Bajo la influencia de las crecientes agitaciones populares, Nicolás II promulgó el Manifiesto para la mejora del orden del Estado, que fue el precursor de la primera constitución rusa. Pero esta medida suscitó nuevas revueltas. En muchos puntos surgieron Soviets (Consejos) de diputados de los obreros y soldados y comités de huelga. Las autoridades no consiguieron restablecer el orden en el país hasta 1907.
Gran Bretaña y los EE UU
La actividad intensificada de Rusia en la arena internacional hizo que a finales del siglo XIX se estrecharan las relaciones entre Estados Unidos y Gran Bretaña.
El Imperio británico fue en este período el principal enemigo geopolítico de Rusia. Territorialmente había dos grandes potencias mundiales, y el choque de sus intereses creó numerosos roces.
Rusia e Inglaterra sólo combatieron directamente entre sí en la campaña de Crimea. A menudo se encontraban en coalición pero no era sino “el abrazo de unos enemigos a muerte”. La mayoría de las veces Gran Bretaña apoyaba a los numerosos Estados que combatían contra Rusia.
Históricamente, estos países fueron Prusia, y luego, Alemania, Turquía, Persia, Francia y, por último, Japón.

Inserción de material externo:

L-valine biosynthesis in Cryobacterium zongtaii

Class: Amino-acid biosynthesis. Proteins placed by automatic annotation (unreviewed entries).

Sub-pathway: L-valine from pyruvate
Step 1 of 4: acetolactate synthase (EC 2.2.1.6). Genes: C3B61_15875 (A0A2S3Z9W8), C3B61_15870 (A0A2S3Z9Y1)
  2 pyruvate + H(+) = (2S)-2-acetolactate + CO2 [RHEA:25249]
Step 2 of 4: ketol-acid reductoisomerase (NADP(+)) (EC 1.1.1.86); ketol-acid reductoisomerase [NAD(P)(+)] (EC 1.1.1.383). Genes: ilvC (C3B61_15865, A0A2S3Z9V1)
  (2R)-2,3-dihydroxy-3-methylbutanoate + NADP(+) = (2S)-2-acetolactate + NADPH + H(+) [RHEA:22068]
  (2R,3R)-2,3-dihydroxy-3-methylpentanoate + NADP(+) = (S)-2-ethyl-2-hydroxy-3-oxobutanoate + NADPH + H(+) [RHEA:13493]
Step 3 of 4: dihydroxy-acid dehydratase (EC 4.2.1.9). Genes: ilvD (C3B61_15880, A0A2S3Z9X7)
  (2R,3R)-2,3-dihydroxy-3-methylpentanoate = (S)-3-methyl-2-oxopentanoate + H2O [RHEA:27694]
  (2R)-2,3-dihydroxy-3-methylbutanoate = 3-methyl-2-oxobutanoate + H2O [RHEA:24809]
Step 4 of 4: branched-chain-amino-acid transaminase (EC 2.6.1.42). Genes: C3B61_15810 (A0A2S3Z9U1)
  L-isoleucine + 2-oxoglutarate = (S)-3-methyl-2-oxopentanoate + L-glutamate [RHEA:24801]
  L-leucine + 2-oxoglutarate = 4-methyl-2-oxopentanoate + L-glutamate [RHEA:18321]
  L-valine + 2-oxoglutarate = 3-methyl-2-oxobutanoate + L-glutamate [RHEA:24813]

El Imperio ruso combatió contra Japón, pero en realidad no se opusieron a él los nipones, sino Inglaterra y EE UU. El capital norteamericano e inglés armó al ejército japonés con la tecnología más moderna.
En los Estados Unidos, durante la guerra ruso-japonesa, el sentimiento antirruso alcanzó una tensión máxima. Japón, que había iniciado la guerra, fue presentada por los medios de comunicación como una víctima de la agresión rusa. Esa retórica también era característica del periódico japonés Yokohama shinbun: “Rusia es la deshonra de Europa; debemos vencer a esta nación en nombre de la civilización, el mundo y la humanidad”.
El 25 de mayo de 1905 el embajador norteamericano en Petersburgo, George Meyer, informó de la disposición de los EE UU para mediar en las negociaciones para la firma del armisticio entre Rusia y Japón. El presidente de los Estados Unidos “se situó al lado de Japón y durante las negociaciones en Portsmouth a veces se mostró más japonés que los japoneses”, escribió A. Kérenski.
El 23 de agosto se firmó el Tratado de Paz de Portsmouth: Rusia admitió las reclamaciones de Japón con respecto a Corea, devolvió a los japoneses los derechos de arriendo de la península de Liaodong con sus dos puertos, el de Port Arthur y el de Dalian, la vía de ferrocarril del sur de Manchuria y la mitad meridional de la isla de Sajalín.
Como resultado de la firma del acuerdo, Gran Bretaña devolvió el monopolio del suministro de mercancías de China a Europa por vía marítima. Rusia perdió la oportunidad de convertirse en el corredor de mercancías entre Asia y Europa, y el Lejano Oriente ruso quedó poco desarrollado en el extremo del país.
La guerra ruso-japonesa expulsó a Rusia del sistema mundial capitalista del siglo XX. Gran Bretaña y Estados Unidos dejaron de considerarla como una relevante potencia industrial. La guerra mostró hasta qué punto Rusia era internamente débil.